[racket] Evaluating Racket source files from within another Racket source file

From: Matthew Butterick (mb.list.acct at gmail.com)
Date: Sun Apr 28 20:57:24 EDT 2013

Thank you for the explanation. As a new Racket user, in general I find the
docs thorough and well done. (I have HTDP and SICP nearby as well.) Coming
to Racket from Python, the differences in the module system have been
slowest to take hold (exacerbated by the fact that one cannot temporarily
kludge a way around one's ignorance, as one can in other areas of the
language). The rest has been smooth so far.

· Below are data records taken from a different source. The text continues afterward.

Amino sugar and nucleotide sugar metabolism in Fructilactobacillus fructivorans
Subsystem of Lactobacillus fructivorans DmCS_002 (Tjmoutinho/Lactobacillus), a genome-scale metabolic model of Fructilactobacillus fructivorans. It holds 10 reactions and 8 genes.
The model file names no subsystems; reactions are grouped by the subsystem or pathway that their identifiers have in BiGG, VMH, KEGG or MetaCyc.

1. CDP-3,6-dideoxy-D-glucose 2-epimerase, EC 5.1.3.10
   CDPparatose <-> CDPtyvelose  (cytosol)
   Genes: 1614_._7_._peg_._955

2. UDP-N-acetylmuramate:NADP+ oxidoreductase, EC 1.1.1.158, 1.3.1.98
   NADP + UDP-MurNAc <-> NADPH + H+ + UDP-N-acetylglucosamine enolpyruvate  (cytosol)
   Genes: 1614_._7_._peg_._840

3. Phosphoenolpyruvate:UDP-N-acetyl-D-glucosamine 1-carboxyvinyl-transferase, EC 2.5.1.7
   UDP-N-acetylglucosamine + Phosphoenolpyruvate <-> Phosphate + UDP-N-acetylglucosamine enolpyruvate  (cytosol)
   Genes: 1614_._7_._peg_._1129 or 1614_._7_._peg_._789

4. Acetyl-CoA:D-glucosamine-1-phosphate N-acetyltransferase, EC 2.3.1.157
   Acetyl-CoA + D-Glucosamine1-phosphate -> CoA + H+ + N-Acetyl-D-glucosamine1-phosphate  (cytosol)
   Genes: 1614_._7_._peg_._1136 and 1614_._7_._peg_._1136

5. UTP:N-acetyl-alpha-D-glucosamine-1-phosphate uridylyltransferase, EC 2.7.7.23
   UTP + N-Acetyl-D-glucosamine1-phosphate <-> PPi + UDP-N-acetylglucosamine  (cytosol)
   Genes: 1614_._7_._peg_._1136 and 1614_._7_._peg_._1136

6. UDP-N-acetyl-D-glucosamine 2-epimerase, EC 3.2.1.183, 5.1.3.14
   H2O + UDP-N-acetylglucosamine -> UDP + N-Acetyl-D-mannosamine  (cytosol)
   Genes: 1614_._7_._peg_._955

7. UDP-N-acetyl-D-glucosamine 4-epimerase, EC 5.1.3.2, 5.1.3.7
   UDP-N-acetylglucosamine <-> UDP-N-acetyl-D-galactosamine  (cytosol)
   Genes: 1614_._7_._peg_._148

8. UDP-N-acetyl-D-glucosamine 2-epimerase, EC 5.1.3.14
   UDP-N-acetylglucosamine <-> UDP-N-acetyl-D-mannosamine  (cytosol)
   Genes: 1614_._7_._peg_._955

9. ATP:D-galacturonate 1-phosphotransferase, EC 2.7.1.44
   ATP + D-Galacturonate <-> ADP + H+ + D-Galacturonate 1-phosphate  (cytosol)
   Genes: 1614_._7_._peg_._520

10. D-Glucosamine 1-phosphate 1,6-phosphomutase, EC 5.4.2.10
   D-Glucosamine1-phosphate <-> D-Glucosamine phosphate  (cytosol)
   Genes: 1614_._7_._peg_._835
8021. MNXR149056_c10
   MNXM1 + MNXM10 + MNXM728716 → MNXM8 + MNXM728621  (cytosol_10)
   Genes: HLX51_03375 or HLX51_03980 or HLX51_06325 or HLX51_08350 or HLX51_08415 or HLX51_09190 or HLX51_11220

8022. MNXR149063_c10
   MNXM1 + MNXM728621 + MNXM731940 → MNXM13 + MNXM728611 + MNXM740696  (cytosol_10)
   Genes: HLX51_03375 or HLX51_03980 or HLX51_06325 or HLX51_08350 or HLX51_08415 or HLX51_09190 or HLX51_11220 or HLX51_13975 or HLX51_13985

8023. MNXR152680_c10_r
   MNXM1 + MNXM738702 + MNXM728611 → MNXM5 + MNXM725897  (cytosol_10)
   Genes: HLX51_03375 or HLX51_03980 or HLX51_06325 or HLX51_08350 or HLX51_08415 or HLX51_09190 or HLX51_11220

8024. MNXR192036_c10
   MNXM5 + MNXM736685 → MNXM1 + MNXM738702 + MNXM1137670  (cytosol_10)
   Genes: HLX51_02945

8025. MNXR148097_c10_r
   MNXM1137670 + MNXM736965 → MNXM1107192 + MNXM1106720  (cytosol_10)
   Genes: HLX51_03200 or HLX51_11945 or HLX51_13790

8026. MNXR173330_c10
   MNXM1107192 + MNXM1106720 → MNXM1105026 + MNXM736965  (cytosol_10)
   Genes: HLX51_03200 or HLX51_11945 or HLX51_13790

8027. MNXR173331_c10_r
   MNXM736965 + MNXM1105027 → MNXM1107192 + MNXM1106720  (cytosol_10)
   Genes: HLX51_03200 or HLX51_11945 or HLX51_13790

8028. MNXR173331_c10
   MNXM1107192 + MNXM1106720 → MNXM736965 + MNXM1105027  (cytosol_10)
   Genes: HLX51_03200 or HLX51_11945 or HLX51_13790

8029. MNXR101440_c10
   MNXM232 + MNXM1107192 → MNXM46 + MNXM191  (cytosol_10)
   Genes: HLX51_08685

8030. MNXR96100_c10
   MNXM1105732 + MNXM46 → MNXM23 + MNXM1108206  (cytosol_10)
   Genes: HLX51_10500

8031. MNXR192558_c10
   MNXM1108206 + MNXM138 → MNXM1 + MNXM9 + MNXM465  (cytosol_10)
   Genes: HLX51_00080

8032. MNXR101891_c10
   MNXM1 + MNXM738702 + MNXM232 → MNXM5 + MNXM191  (cytosol_10)
   Genes: HLX51_11260

8033. MNXR145250_c10
   MNXM5 + MNXM1103903 → MNXM1 + MNXM738702 + MNXM730402  (cytosol_10)
   Genes: HLX51_02945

On Sun, Apr 28, 2013 at 3:01 PM, Matthew Flatt <mflatt at cs.utah.edu> wrote:

> At Sun, 28 Apr 2013 08:28:46 -0700, Matthew Butterick wrote:
> > >
> > > The syntax of `enter!' is supposed to be like `require', where the
> > > module name is not quoted
> >
> >
> > OK, I see what you're saying. And yes, the enter! / require connection is
> > noted in the docs.
> >
> > As a reader of docs, what trips me up here is that the docs for enter!
> and
> > require both refer to a module-path, but they will not necessarily take
> as
> > input something that returns #t for module-path?, for instance:
> >
> > (require "filename.rkt") ; works
> >
> > (define name "filename.rkt")
> > (module-path? name) ; returns #t
> > (require name) ; doesn't work
> >
> > However, dynamic-require works differently:
> >
> > (define name "filename.rkt")
> > (module-path? name) ; returns #t
> > (dynamic-require name 'foo) ;works
> >
> > I notice that dynamic-require uses the module-path? contract, and enter!
> > and require apparently do not. So OK, I guess that's why they can be more
> > restrictive. But then when I look up the meaning of module-path?, it
> says:
> >
> > Returns #t if v corresponds to a datum that *matches the grammar for
> > module-path for require*, #f otherwise.
> >
> >
> > That is, module-path? seems to be defined in terms of what require will
> > accept, but in practice module-path? accepts more than require will.
> Which,
> > if true, is strange.
>
> I think you're getting tripped up by the difference between syntax and
> values, and also by the way that ' is used in forming module paths.
>
> As Ian says, `enter!' is a syntactic form, and `enter!' is documented
> as having the grammar
>
>   (enter! module-path)
>
> The `module-path' here is a syntactic element, and it is defined as a
> non-terminal in the definition of `require' (which is why the
> documentation of `enter!' refers to `require').
>
>
> In typical Lispy style, however, we make a connection between a
> syntactic module path and a "module-path value": if you take a
> syntactic module path and put a quote on the front, you get an
> expression whose value is a module-path value --- a value for which
> `module-path?' returns #t. In other words, we overload the term "module
> path" with different (but related) meanings in syntax and value
> contexts.
>
>
> Note that if the grammar of `enter!' were
>
>  (enter! expr)
>
>        expr : module-path?
>
> then it would mean that you can put any expression after `enter!', and
> the expression's value would be checked at run time to be a module
> path.
>
> So, the distinction is carefully and precisely packed in to the
> documentation's notation, and programmers don't usually notice this
> sort of overloading, because it usually works out in an obvious way.
>
> Unfortunately, the distinction between syntactic module paths and
> module-path values can be especially confusing, I think for these
> reasons:
>
>  * Many module paths are just strings, and strings are self-quoting,
>    so the syntactic module path and an expression that produces the
>    corresponding module path are the same.
>
>  * The form
>       'x
>    is a syntactic module path, and it means "a module with the symbolic
>    resolved name `x'".
>
>    At the same time, the form
>       x
>    is a syntactic module path that means "the main module from the `x'
>    collection".
>
>    A good case can be made that abusing ' for the former module path
>    was a bad idea (but it sure is convenient).
>
>  * The *expression*
>      'x
>    produces a value that, when treated as a module path, refers to the
>    main module of the `x' collection.
>
>    To create a value that refers to the module with the symbolic
>    resolved name `x', you'd have to write
>      ''x
>
>    That's all consistent --- just put a ' on the front of each example
>    from the preceding bullet --- but because ' is used in two different
>    ways, it can be confusing.
>
>
> Finally, I think it's fair to say that the `module-path?' documentation
> "a datum that matches the grammar for module-path for require" is too
> tightly packed, and we'll improve it.